WORK REQUIRED:
Repeat the data below word for word.

SUPPLIED DATA:
----

Organism: Streptococcus pneumoniae serotype 4 (strain ATCC BAA-334 / TIGR4)

Sub-pathway: GMP from guanine
Step 1 of 1: Hypoxanthine-guanine phosphoribosyltransferase, gene hpt (SP_0012), UniProt Q97TC4, EC 2.4.2.8
  hypoxanthine + 5-phospho-alpha-D-ribose 1-diphosphate => IMP + diphosphate [RHEA:17973]
  guanine + 5-phospho-alpha-D-ribose 1-diphosphate => GMP + diphosphate [RHEA:25424]
  Cofactors: Mg(2+)
  Location: Cytoplasm
  Function: Purine salvage pathway enzyme that catalyzes the transfer of the ribosyl-5-phosphate group from 5-phospho-alpha-D-ribose 1-diphosphate (PRPP) to the N9 position of the 6-oxopurines hypoxanthine and guanine to form the corresponding ribonucleotides IMP (inosine 5'-monophosphate) and GMP (guanosine 5'-monophosphate), with the release of PPi.
  Evidence for the pathway: by similarity

Pathway: GMP biosynthesis via salvage pathway (purine metabolism) in Streptococcus pneumoniae serotype 4 (strain ATCC BAA-334 / TIGR4).
Pathway: 7-cyano-7-deazaguanine biosynthesis
Organism: Solidesulfovibrio magneticus (strain ATCC 700980 / DSM 13731 / RS-1) (Desulfovibrio magneticus)

Class: Purine metabolism

Member: 7-cyano-7-deazaguanine synthase, gene queC (DMR_16830), UniProt C4XPJ3, EC 6.3.4.20
  7-carboxy-7-carbaguanine + NH4(+) + 2 ATP => 7-cyano-7-carbaguanine + 2 AMP + 2 diphosphate + 2 H(+) [RHEA:27982]
  7-carboxy-7-carbaguanine + ATP + H(+) => 7-carboxyadenylyl-7-carbaguanine + diphosphate [RHEA:85175]
  7-carboxyadenylyl-7-carbaguanine + NH4(+) => 7-amido-7-carbaguanine + AMP + 2 H(+) [RHEA:85179]
  7-amido-7-carbaguanine + ATP => 7-iminomethyladenylyl-7-carbaguanine + diphosphate [RHEA:85183]
  7-iminomethyladenylyl-7-carbaguanine => 7-cyano-7-carbaguanine + AMP + H(+) [RHEA:85187]
  Cofactors: Zn(2+)
  Function: Catalyzes the ATP-dependent conversion of 7-carboxy-7-deazaguanine (CDG) to 7-cyano-7-deazaguanine (preQ(0)).
  Evidence for the pathway: by sequence model
Pathway: GMP biosynthesis
Organism: Chlamydia muridarum (strain MoPn / Nigg)

Class: Purine metabolism

Sub-pathway: GMP from XMP (L-Gln route)
Step 1 of 1: GMP synthase [glutamine-hydrolyzing], gene guaA (TC_0442), UniProt Q9PKM3, EC 6.3.5.2
  XMP + L-glutamine + ATP + H2O = GMP + L-glutamate + AMP + diphosphate + 2 H(+) [RHEA:11680]
  Function: Catalyzes the synthesis of GMP from XMP.
Pathway: GMP biosynthesis
Organism: Syntrophotalea carbinolica (strain DSM 2380 / NBRC 103641 / GraBd1) (Pelobacter carbinolicus)

Class: Purine metabolism

Sub-pathway: GMP from XMP (L-Gln route)
Step 1 of 1: GMP synthase [glutamine-hydrolyzing], gene guaA (Pcar_1218), UniProt Q3A590, EC 6.3.5.2
  XMP + L-glutamine + ATP + H2O = GMP + L-glutamate + AMP + diphosphate + 2 H(+) [RHEA:11680]
  Evidence for the pathway: by sequence model
Organism: Aspergillus terreus (strain NIH 2624 / FGSC A1156)

Sub-pathway: AMP from IMP
Step 1 of 2: Adenylosuccinate synthetase, gene ATEG_05239, UniProt Q0CM45, EC 6.3.4.4
  IMP + L-aspartate + GTP = N(6)-(1,2-dicarboxyethyl)-AMP + GDP + phosphate + 2 H(+) [RHEA:15753]
  Cofactors: Mg(2+)
  Location: Cytoplasm
  Evidence for the pathway: by sequence model

Pathway: AMP biosynthesis via de novo pathway (purine metabolism) in Aspergillus terreus (strain NIH 2624 / FGSC A1156).
XMP biosynthesis via salvage pathway in Haemophilus influenzae (strain ATCC 51907 / DSM 11121 / KW20 / Rd)

Class: Purine metabolism

Sub-pathway: XMP from xanthine
Step 1 of 1: Xanthine-guanine phosphoribosyltransferase, gene gpt1 (HI_0674), UniProt P43859, EC 2.4.2.-, 2.4.2.22
  guanine + 5-phospho-alpha-D-ribose 1-diphosphate => GMP + diphosphate [RHEA:25424]
  xanthine + 5-phospho-alpha-D-ribose 1-diphosphate => XMP + diphosphate [RHEA:10800]
  hypoxanthine + 5-phospho-alpha-D-ribose 1-diphosphate => IMP + diphosphate [RHEA:17973]
  Cofactors: Mg(2+)
  Location: Cell inner membrane; Peripheral membrane protein
  Function: Acts on guanine, xanthine and to a lesser extent hypoxanthine.
  Function: Purine salvage pathway enzyme that catalyzes the transfer of the ribosyl-5-phosphate group from 5-phospho-alpha-D-ribose 1-diphosphate (PRPP) to the N9 position of the 6-oxopurines guanine and xanthine to form the corresponding ribonucleotides GMP (guanosine 5'-monophosphate) and XMP (xanthosine 5'-monophosphate), with the release of PPi. To a lesser extent, also acts on hypoxanthine.
  Evidence for the pathway: by sequence model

----

OUTPUT OF THE EXERCISE:
Organism: Streptococcus pneumoniae serotype 4 (strain ATCC BAA-334 / TIGR4)

Sub-pathway: GMP from guanine
Step 1 of 1: Hypoxanthine-guanine phosphoribosyltransferase, gene hpt (SP_0012), UniProt Q97TC4, EC 2.4.2.8
  hypoxanthine + 5-phospho-alpha-D-ribose 1-diphosphate => IMP + diphosphate [RHEA:17973]
  guanine + 5-phospho-alpha-D-ribose 1-diphosphate => GMP + diphosphate [RHEA:25424]
  Cofactors: Mg(2+)
  Location: Cytoplasm
  Function: Purine salvage pathway enzyme that catalyzes the transfer of the ribosyl-5-phosphate group from 5-phospho-alpha-D-ribose 1-diphosphate (PRPP) to the N9 position of the 6-oxopurines hypoxanthine and guanine to form the corresponding ribonucleotides IMP (inosine 5'-monophosphate) and GMP (guanosine 5'-monophosphate), with the release of PPi.
  Evidence for the pathway: by similarity

Pathway: GMP biosynthesis via salvage pathway (purine metabolism) in Streptococcus pneumoniae serotype 4 (strain ATCC BAA-334 / TIGR4).
Pathway: 7-cyano-7-deazaguanine biosynthesis
Organism: Solidesulfovibrio magneticus (strain ATCC 700980 / DSM 13731 / RS-1) (Desulfovibrio magneticus)

Class: Purine metabolism

Member: 7-cyano-7-deazaguanine synthase, gene queC (DMR_16830), UniProt C4XPJ3, EC 6.3.4.20
  7-carboxy-7-carbaguanine + NH4(+) + 2 ATP => 7-cyano-7-carbaguanine + 2 AMP + 2 diphosphate + 2 H(+) [RHEA:27982]
  7-carboxy-7-carbaguanine + ATP + H(+) => 7-carboxyadenylyl-7-carbaguanine + diphosphate [RHEA:85175]
  7-carboxyadenylyl-7-carbaguanine + NH4(+) => 7-amido-7-carbaguanine + AMP + 2 H(+) [RHEA:85179]
  7-amido-7-carbaguanine + ATP => 7-iminomethyladenylyl-7-carbaguanine + diphosphate [RHEA:85183]
  7-iminomethyladenylyl-7-carbaguanine => 7-cyano-7-carbaguanine + AMP + H(+) [RHEA:85187]
  Cofactors: Zn(2+)
  Function: Catalyzes the ATP-dependent conversion of 7-carboxy-7-deazaguanine (CDG) to 7-cyano-7-deazaguanine (preQ(0)).
  Evidence for the pathway: by sequence model
Pathway: GMP biosynthesis
Organism: Chlamydia muridarum (strain MoPn / Nigg)

Class: Purine metabolism

Sub-pathway: GMP from XMP (L-Gln route)
Step 1 of 1: GMP synthase [glutamine-hydrolyzing], gene guaA (TC_0442), UniProt Q9PKM3, EC 6.3.5.2
  XMP + L-glutamine + ATP + H2O = GMP + L-glutamate + AMP + diphosphate + 2 H(+) [RHEA:11680]
  Function: Catalyzes the synthesis of GMP from XMP.
Pathway: GMP biosynthesis
Organism: Syntrophotalea carbinolica (strain DSM 2380 / NBRC 103641 / GraBd1) (Pelobacter carbinolicus)

Class: Purine metabolism

Sub-pathway: GMP from XMP (L-Gln route)
Step 1 of 1: GMP synthase [glutamine-hydrolyzing], gene guaA (Pcar_1218), UniProt Q3A590, EC 6.3.5.2
  XMP + L-glutamine + ATP + H2O = GMP + L-glutamate + AMP + diphosphate + 2 H(+) [RHEA:11680]
  Evidence for the pathway: by sequence model
Organism: Aspergillus terreus (strain NIH 2624 / FGSC A1156)

Sub-pathway: AMP from IMP
Step 1 of 2: Adenylosuccinate synthetase, gene ATEG_05239, UniProt Q0CM45, EC 6.3.4.4
  IMP + L-aspartate + GTP = N(6)-(1,2-dicarboxyethyl)-AMP + GDP + phosphate + 2 H(+) [RHEA:15753]
  Cofactors: Mg(2+)
  Location: Cytoplasm
  Evidence for the pathway: by sequence model

Pathway: AMP biosynthesis via de novo pathway (purine metabolism) in Aspergillus terreus (strain NIH 2624 / FGSC A1156).
XMP biosynthesis via salvage pathway in Haemophilus influenzae (strain ATCC 51907 / DSM 11121 / KW20 / Rd)

Class: Purine metabolism

Sub-pathway: XMP from xanthine
Step 1 of 1: Xanthine-guanine phosphoribosyltransferase, gene gpt1 (HI_0674), UniProt P43859, EC 2.4.2.-, 2.4.2.22
  guanine + 5-phospho-alpha-D-ribose 1-diphosphate => GMP + diphosphate [RHEA:25424]
  xanthine + 5-phospho-alpha-D-ribose 1-diphosphate => XMP + diphosphate [RHEA:10800]
  hypoxanthine + 5-phospho-alpha-D-ribose 1-diphosphate => IMP + diphosphate [RHEA:17973]
  Cofactors: Mg(2+)
  Location: Cell inner membrane; Peripheral membrane protein
  Function: Acts on guanine, xanthine and to a lesser extent hypoxanthine.
  Function: Purine salvage pathway enzyme that catalyzes the transfer of the ribosyl-5-phosphate group from 5-phospho-alpha-D-ribose 1-diphosphate (PRPP) to the N9 position of the 6-oxopurines guanine and xanthine to form the corresponding ribonucleotides GMP (guanosine 5'-monophosphate) and XMP (xanthosine 5'-monophosphate), with the release of PPi. To a lesser extent, also acts on hypoxanthine.
  Evidence for the pathway: by sequence model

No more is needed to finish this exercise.